◆ **DATA FOR PROCESSING**:
============================================================
Pathway: O-Antigen nucleotide sugar biosynthesis - Candidatus Paraluminiphilus aquimaris
KEGG pathway paqm00541
Organism: Candidatus Paraluminiphilus aquimaris (Prokaryotes > Bacteria > other Gammaproteobacteria > Paraluminiphilus)
Class: Metabolism > Glycan biosynthesis and metabolism

Reactions
  UDP-N-acetyl-alpha-D-glucosamine => UDP-2-acetamido-4-dehydro-2,6-dideoxyglucose. UDP-N-acetyl-alpha-D-glucosamine <=> UDP-2-acetamido-4-dehydro-2,6-dideoxyglucose + H2O (R10266, EC 4.2.1.135). Catalysed by UDP-N-acetylglucosamine 4,6-dehydratase: E0F26_05880.
  UDP-glucose => UDP-glucuronate. UDP-glucose + H2O + 2 NAD+ <=> UDP-glucuronate + 2 NADH + 2 H+ (R00286, EC 1.1.1.22). Catalysed by UDPglucose 6-dehydrogenase: E0F26_04545.
  dTDP-4-dehydro-beta-L-rhamnose => dTDP-L-rhamnose. dTDP-L-rhamnose + NADP+ <=> dTDP-4-dehydro-beta-L-rhamnose + NADPH + H+ (R02777, EC 1.1.1.133). Catalysed by dTDP-4-dehydrorhamnose reductase: E0F26_04920.
  D-Mannose 1-phosphate <=> GDP-mannose. GTP + D-Mannose 1-phosphate <=> Diphosphate + GDP-mannose (R00885, EC 2.7.7.13). Catalysed by mannose-1-phosphate guanylyltransferase / mannose-6-phosphate isomerase: E0F26_04940.
  D-Glucose 1-phosphate <=> UDP-glucose. UTP + D-Glucose 1-phosphate <=> Diphosphate + UDP-glucose (R00289, EC 2.7.7.9). Catalysed by UTP--glucose-1-phosphate uridylyltransferase: galU (E0F26_04945).
  N-Acetyl-alpha-D-glucosamine 1-phosphate => UDP-N-acetyl-alpha-D-glucosamine. UTP + N-Acetyl-alpha-D-glucosamine 1-phosphate <=> Diphosphate + UDP-N-acetyl-alpha-D-glucosamine (R00416, EC 2.7.7.23). Catalysed by bifunctional UDP-N-acetylglucosamine pyrophosphorylase / glucosamine-1-phosphate N-acetyltransferase: glmU (E0F26_02645).

Other genes on the map
  galE (E0F26_05815): UDP-glucose 4-epimerase GalE [K01784; EC 5.1.3.2]
  E0F26_04950: phosphomannomutase [K01840; EC 5.4.2.8]

Modules complete in this genome
  CMP-KDO biosynthesis, ribulose-5P => CMP-KDO (M00063)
============================================================
◆ **PROBLEM TO SOLVE**:
For an answer, give a copy of every line in the listing that holds the word "aquimaris".

◆ **ANSWER TO THIS TASK**:
Pathway: O-Antigen nucleotide sugar biosynthesis - Candidatus Paraluminiphilus aquimaris
Organism: Candidatus Paraluminiphilus aquimaris (Prokaryotes > Bacteria > other Gammaproteobacteria > Paraluminiphilus)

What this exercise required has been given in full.